Commonwealth v. Tube City Iron & Metal Co.

248 A.2d 225, 432 Pa. 600, 1968 Pa. LEXIS 563
CourtSupreme Court of Pennsylvania
DecidedNovember 27, 1968
DocketAppeal, No. 47
StatusPublished
Cited by2 cases

This text of 248 A.2d 225 (Commonwealth v. Tube City Iron & Metal Co.) is published on Counsel Stack Legal Research, covering Supreme Court of Pennsylvania primary law. Counsel Stack provides free access to over 12 million legal documents including statutes, case law, regulations, and constitutions.

Bluebook
Commonwealth v. Tube City Iron & Metal Co., 248 A.2d 225, 432 Pa. 600, 1968 Pa. LEXIS 563 (Pa. 1968).

Opinions

Opinion by

Mr. Justice Cohen,

Tube City Iron and Metal Company (appellant) is a Pennsylvania corporation with its headquarters in this Commonwealth. Its business, both as expressed in its corporate charter and as evidenced by its actual operations, was dealing in scrap metal.

Around 1952 appellant acquired a scrap metal yard in West Virginia in payment of a debt due it and, as required by that state’s laws, qualified to do business there as a foreign corporation. Since that time it regularly filed West Virginia Business and Occupation Tax Reports and Corporate License Tax Reports. However, at no time did it operate this scrap yard. Rather, from June 1, 1952, to November 1, 1954, and again from August 15, 1955, to September 30, 1961, it leased the real estate to other companies. Both of the lessees carried on a scrap metal business at the yard and sold all their scrap accumulations to appellant. In addition, appellant subsidized the lessees’ operations by advancing money to the lessees.

On September 15, 1961, the scrap metal business at the West Virginia yard ceased. Thereafter, appellant made strenuous efforts to sell the property and finally [603]*603did so on April 21, 1964, at a considerable capital gain. This sale has produced the present dispute.

As a Pennsylvania corporation, appellant regularly filed Pennsylvania Corporate Net Income Tax returns. From 1952 through 1961 it claimed use of the three allocation fractions and regularly allocated outside of Pennsylvania the value of the West Virginia real estate in computing its tangible property fraction and the amount of rental receipts in computing its gross receipts allocation fraction.

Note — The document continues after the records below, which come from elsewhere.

# inflammatory poikiloderma with hair abnormalities and acral keratoses

Organism: Homo sapiens
Source: Rat Genome Database disease ontology annotations
Evidence codes: IAGP association of genotype and phenotype

A skin disease characterized by mottled hyper- and hypopigmentation of the skin, sparse scalp hair and eyelashes, sparse or absent eyebrows, and palmoplantar keratoses that has material basis in homozygous mutation in the LTV1 gene on chromosome 6q24.2.

Genes annotated directly (1):
- LTV1 (LTV1 ribosome biogenesis factor): IAGP from ClinVar; IAGP from OMIM

Identifier: DOID:0070510
Synonyms: IPHAK; LIPHAK; LIPHAK syndrome
Parent terms: is a autosomal recessive disease; is a pigmentation disease; is a palmoplantar keratosis; is a hair disease; is a Skin Abnormalities
Organism: Saccharomyces cerevisiae S288C
Source: Alliance of Genome Resources disease annotations
Evidence codes: IEA electronic annotation

Associated genes (1):
- CCH1 (calcium channel protein CCH1): implicated via orthology, IEA based on SCN5A (Hsa)

Disease: dilated cardiomyopathy 1E
A dilated cardiomyopathy that has material basis in mutation in the SCN5A gene on chromosome 3p22.2.
Identifier: DOID:0110433
Synonyms: cardiomyopathy, dilated, with conduction disorder and arrhythmia; CDCD2; CMD1E; dilated cardiomyopathy with conduction defect 2
Parent terms: is a autosomal dominant disease; is a dilated cardiomyopathy
# lysosome (GO:0005764)

Organism: Caenorhabditis elegans
Source: WormEnrichr library GO Cellular Component GeneRIF Predicted zscore
Set type: genes predicted for the term from their co-expression with genes already linked to it

Genes (200):
exc-5, zag-1, nep-21, B0198.3, wdfy-3, Y64G10A.7, hda-4, unc-70, plx-2, nhr-45, nkb-1, gap-1, lim-9, soc-2, F46G10.2, unc-36, F21D12.3, egl-2, frm-3, unc-7, unc-73, F28E10.1, C26D10.6, daf-3, unc-13,
unc-2, nhr-3, egl-15, lgc-39, unc-18, magi-1, gfrl-1, unc-51, blmp-1, plc-1, ptl-1, par-1, dnbp-1, rig-3, nep-11, Y43F8C.3, syd-1, rbc-1, unc-103, H11E01.3, rpy-1, unc-43, unc-14, tpa-1, miz-1,
bam-2, lin-17, nrx-1, dgk-1, cfi-1, tom-1, rhgf-1, tmc-1, vhp-1, lin-59, dep-1, unc-33, eps-8, inx-1, K05F1.6, F14B8.5, dyc-1, frm-7, sma-9, kin-2, rgs-6, rpm-1, myrf-2, fdgt-1, unc-64,
ceh-18, nhx-4, pry-1, tax-6, saeg-1, cpna-5, Y39G10AR.11, unc-83, lev-10, dys-1, T28D6.4, cst-2, dip-2, fmil-1, F26F12.3, unc-49, gbb-1, nlg-1, T13H5.1, pitp-1, egl-19, hlh-30, klc-2, ctbp-1, gpcp-1,
lec-3, bug-1, jac-1, tub-2, ptp-3, mgl-2, azin-1, ZC190.4, mrp-1, T23F2.2, apa-2, unc-79, mpz-1, dyn-1, ace-2, kpc-1, qui-1, ptp-1, jnk-1, kcc-2, lin-14, aex-3, Y54G2A.26, bar-1, exc-7,
unc-10, toe-4, zfh-2, unc-53, egl-10, acy-3, F28C1.3, spc-1, gei-1, scd-1, grk-2, gpb-1, fln-2, abts-3, mig-39, W06H8.6, klp-4, atgp-1, H10E21.5, spv-1, unc-104, shn-1, C24A8.6, camt-1, C34F6.10,
olrn-1, syg-1, pef-1, unc-44, hif-1, lin-18, eat-6, rig-6, sup-37, nlr-1, hlb-1, sem-4, lin-2, F43B10.1, jph-1, mca-3, W03G11.4, deb-1, unc-80, madd-2, akap-1, zfp-1, slo-1, pde-4, kin-29,
gpa-7, F10G8.8, gid-2, clip-1, pde-6, cdh-1, wdr-62, F32B5.7, ncr-1, ncs-2, ncx-2, unc-82, K09F5.6, dlk-1, daf-5, ilcr-1, zoo-1, unc-9, egl-44, nep-2, egl-8, twk-2, T12A7.2, mlk-1, ephx-1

These allocations were accepted each year by the Commonwealth’s taxing departments in settling appellant’s corporate net income taxes.

In 1962 appellant states it did not use the allocation fractions because its income was too small to warrant such use. In 1963 it had no need to use the fractions because it operated at a loss. However, for its fiscal year ended September 30, 1964 (the year in which the sale of the property occurred) appellant again claimed its right to allocate and not only computed the three factors (excluding the value of the real estate from the numerator of the property fraction and the receipts from the sale of the property from the numerator of the gross receipts fraction), but also, more significantly, excluded from its Pennsylvania net income all of the gain from the sale of the property since such gain arose from the sale of a capital asset situated outside the Commonwealth.

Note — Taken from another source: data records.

MP_ABNORMAL_IMMUNE_SYSTEM_DEVELOPMENT
Mus musculus, MSigDB 2026.2.Mm, Mammalian Phenotype Ontology

any anomaly in the process whose specific outcome is the progression of an organismal system whose objective is to provide calibrated responses by an organism to a potential internal or invasive threat, over time, from its formation to the mature structure

Exact source: MP:0020981

Members (607):
1700016L21Rik, Abcg1, Abl1, Ackr4, Adam17, Adgrg3, Adm, Aff1, Agtpbp1, Aicda, Aire, Akap13, Alox15, Ank1, Aplf, Ar, Arhgap17, Arhgap45, Arid3a, Arid4a, Arid5b, Arl4d, Arpc1b, Asah1, Asxl1,
Atm, Atp11c, Avpr1a, Azi2, Bach2, Bad, Batf, Batf3, Bcl10, Bcl11a, Bcl11b, Bcl2, Bcl2l11, Bcl3, Bcl6, Bhlhe40, Bhlhe41, Birc3, Blnk, Bmal1, Bmf, Bmi1, Bnip3l, Bst1, Btk,
C1galt1, C1qtnf4, C3ar1, Cacnb4, Cadm1, Calcrl, Card11, Carm1, Casp3, Cbfa2t3, Cbfb, Cbl, Cbx2, Cbx4, Ccl21a, Ccnb2, Ccnd3, Ccr6, Ccr7, Ccr9, Cd19, Cd1d1, Cd22, Cd247, Cd24a,
Cd27, Cd274, Cd28, Cd36, Cd37, Cd3d, Cd3e, Cd3g, Cd4, Cd40lg, Cd5, Cd59a, Cd5l, Cd69, Cd7, Cd72, Cd74, Cd79a, Cd79b, Cd81, Cd82, Cd83, Cd8a, Cd8b1, Cdh17,
Cdk6, Cdkn2a, Cebpa, Cebpe, Chordc1, Chrnb2, Ciita, Cish, Clec4n, Clptm1l, Clta, Cog6, Col10a1, Copa, Cr2, Crkl, Crlf2, Csf1r, Csf3, Csf3r, Ctla4, Ctsd, Ctse, Ctsg, Ctsl,
Cttnbp2, Cux1, Cxcl12, Cxcr2, Cxcr4, Cyld, Cyren, Cyrib, Dbr1, Dcc, Dck, Dclre1c, Def6, Dlk1, Dmp1, Dnajc11, Dnmt3b, Dock10, Dock2, Dock8, Dsg3, Duoxa2, E2f1, E2f2, E2f4,
Ebf1, Ece1, Egln1, Elf1, Elf4, Elk4, Eps15, Epsti1, Ercc1, Ercc6l2, Erg, Ern1, Esr1, Esr2, Ets1, Ewsr1, Exo1, Fam72a, Fas, Fasl, Fbxo4, Fbxo7, Fcamr, Fcgr1, Fes,
Fgfr2, Fli1, Flt3, Flt3l, Fnip1, Fos, Foxn1, Foxp1, Foxp3, Fyn, Fzd9, Gab2, Gadd45a, Gadd45b, Gadd45g, Gata1, Gata3, Gcnt1, Gfi1, Gimap5, Git2, Glb1, Gm36723, Gmds, Gnrh1,
Gon4l, Gpr15, Gpr174, Grap2, Gsta4, Gt(ROSA)26Sor, H2-Ab1, H2-DMa, H2ax, Havcr1, Hax1, Hells, Hhex, Hivep3, Hmga1, Hmgb3, Hnrnpll, Hoxc4, Hprt1, Hsd17b11, Htra2, Icos, Icosl, Id1, Id3,
Ifnb1, Ifng, Ifngr1, Ifngr2, Igha, Ighd, Ighg1, Ighg2c, Ighm, Igkc, Iglc1, Igll1, Ikbkb, Ikzf1, Ikzf3, Il10, Il10rb, Il11ra1, Il13, Il13ra1, Il15, Il17ra, Il18bp, Il1rn, Il2,
Il21, Il21r, Il23r, Il27, Il2rb, Il2rg, Il3, Il3ra, Il4, Il5ra, Il6, Il6st, Il7, Il7r, Immp2l, Inpp5d, Irak3, Irf1, Irf4, Irf8, Itgb2, Itk, Itpkb, Jag2, Jak1,
Jak3, Kat6a, Kctd9, Kdelr1, Khdrbs1, Kit, Kitl, Klf13, Klhl6, Klrk1, Kmt2a, Kmt2e, Lama2, Lat, Lbr, Lck, Lcn2, Lcp2, Lig4, Lmbr1l, Lpxn, Lrfn2, Lrrc8a, Lsp1, Lta,
Ltb, Ly6a, Lyl1, Lyn, Malt1, Maml1, Map3k14, Map4k3, Mapk14, Mapk8, Mapk9, Marchf1, Mcemp1, Mcl1, Mcm4, Mdc1, Mdm2, Mecom, Mgat2, Mir142hg, Mir146, Mir155, Mir223, Mmd, Mmp19,
Mmp9, Morrbid, Mre11a, Ms4a1, Msh2, Msi2, Msmp, Mtor, Mtss1, Myb, Myc, Myd88, Myh9, Mzb1, Mzf1, Ncaph2, Nckap1l, Ncoa3, Ncor1, Ndst2, Nfatc1, Nfil3, Nfkb1, Nfkb2, Nfkbia,
Nfkbid, Nfkbie, Nhej1, Niban3, Nlk, Nod2, Notch1, Npm1, Nprl3, Npy1r, Nqo2, Nras, Nudcd3, Parl, Pax1, Pax5, Paxx, Pclaf, Pcna, Pcsk1, Pdcd1, Pdia6, Pepd, Pfas, Pfdn1,
Pgap3, Pgm3, Phc1, Phf20, Pias4, Picalm, Pik3ap1, Pik3c2a, Pik3cd, Pik3cg, Pik3r1, Pirb, Pkn1, Pknox1, Pla2g3, Pla2g4a, Pla2g6, Plcd1, Plcg2, Plek2, Plpp6, Plscr1, Pml, Pms2, Pnp,
Polb, Pole3, Pole4, Polg, Poll, Polm, Polq, Pou2af1, Pou2f2, Pparg, Ppic, Ppm1d, Ppp3cb, Primpol, Prkcd, Prkch, Prkcq, Prkdc, Procr, Prox1, Psmb11, Psme3, Ptcra, Ptger1, Ptgs2,
Ptpn11, Ptpn2, Ptpn22, Ptpn6, Ptpn9, Ptprc, Ptprj, Rac2, Rad50, Rag1, Rag2, Ramp2, Rarres1, Rasgrp1, Rassf5, Rb1, Rc3h1, Rel, Rela, Relb, Rev1, Rev3l, Rftn1, Rgs13, Rhoh,
Rif1, Rigi, Ripply3, Rnase2a, Rnf168, Rnf8, Rorc, Rpl22, Rragc, Rsad2, Runx1, Runx3, Ruvbl2, S1pr1, S1pr4, S1pr5, Samd3, Samd9l, Sash3, Satb1, Scmh1, Sema4a, Senp1, Serpini2, Sesn1,
Sfn, Sgpl1, Sh2b2, Sh2b3, Sh2d1a, Sh3bp2, Shld1, Siglecf, Siglecg, Sin3b, Sirt6, Sit1, Skint1, Skp2, Sla, Slc19a1, Slc19a2, Slc1a5, Slc29a3, Slc37a4, Slc39a3, Slc40a1, Slx4, Smad3, Smad7,
Smap1, Snai2, Snrnp40, Socs1, Sod2, Son, Sox4, Sp3, Spen, Spi1, Spib, Spns2, Sppl2a, St14, St6gal1, Stat1, Stat2, Stat4, Stat5a, Stat5b, Stat6, Stim1, Sting1, Stk17b, Stk4,
Swap70, Syk, Tac4, Tap1, Tarm1, Tbata, Tbx1, Tbx21, Tcf12, Tcf21, Tcf3, Tcf4, Tcf7, Tcim, Tdp2, Tdrd3, Ten1, Tespa1, Tet2, Tfap4, Themis, Tinf2, Tle4, Tlx1, Tnf,
Tnfaip3, Tnfrsf11a, Tnfrsf11b, Tnfrsf13b, Tnfrsf13c, Tnfrsf25, Tnfsf10, Tnfsf11, Tnfsf12, Tnfsf13, Tnfsf13b, Tnfsf15, Tox, Tox2, Tpm4, Tpp2, Tpsab1, Tpsb2, Traf2, Traf3, Traf3ip2, Traf3ip3, Traf6, Trbv13-2, Trp53,
Trp53bp1, Tsc22d3, Tshr, Tslp, Tusc2, Twsg1, Tyk2, Tyrobp, Unc93b1, Ung, Vav1, Vav2, Vdr, Vpreb1a, Vtcn1, Was, Wbp1l, Wdr1, Wipf1, Wt1, Xrcc5, Xrcc6, Zap70, Zbtb1, Zbtb7a,
Zbtb7b, Zc3h12a, Zc3h12c, Zeb1, Zfp335, Zfp35, Zfp574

In settling appellant’s corporate net income tax for the year ended September 30, 1964, the taxing departments denied appellant’s right to use the allocation fractions and simply taxed all of appellant’s income, including the gain from the sale of the West Virginia property, at the statutory tax rate of 6%. Appellant protested and eventually appealed to the lower court.

The lower court held in favor of the Commonwealth on the ground that “holding real estate for investment [604]*604purposes does not amount to doing business” in West Virginia. Since appellant could not use the allocation factors unless it was “doing business” outside Pennsylvania, said the court, all of its income was taxable by Pennsylvania.

The Corporate Net Income Tax Act of May 16, 1935, P. L. 208, §3, as amended, 72 P.S. §3420c, imposes a state excise tax on corporations “for the privilege of doing business in this Commonwealth. . . .” The tax is imposed at a specified rate on “net income”. “Net income” is defined as the amount of taxable income reported to the federal government. However, in order to provide for a proper apportionment of income to Pennsylvania where the tax-paying corporation carries on its business activities both here and in other jurisdictions, the Act, §2b, 72 P.S. §3420b, goes on to permit apportionment “In case the entire business of any corporation ... is not transacted within this Commonwealth. . . .” By this language a statutory condition precedent to apportionment is established, and it is the meaning of this language and its application to the facts of this case that are raised in this appeal.

Appellant argues, first, that in order to apportion its income it need not be “doing business” elsewhere in the technical sense of that word as employed by the court below and the Commonwealth. It contends that its ownership of tangible property in West Virginia and its derivation of receipts therefrom are sufficient to indicate that not all of its business is “transacted” in Pennsylvania. In so contending, it points to the obvious difference in wording contained in the section imposing tax “for the privilege of doing business” and the apportionment section which uses completely different phraseology.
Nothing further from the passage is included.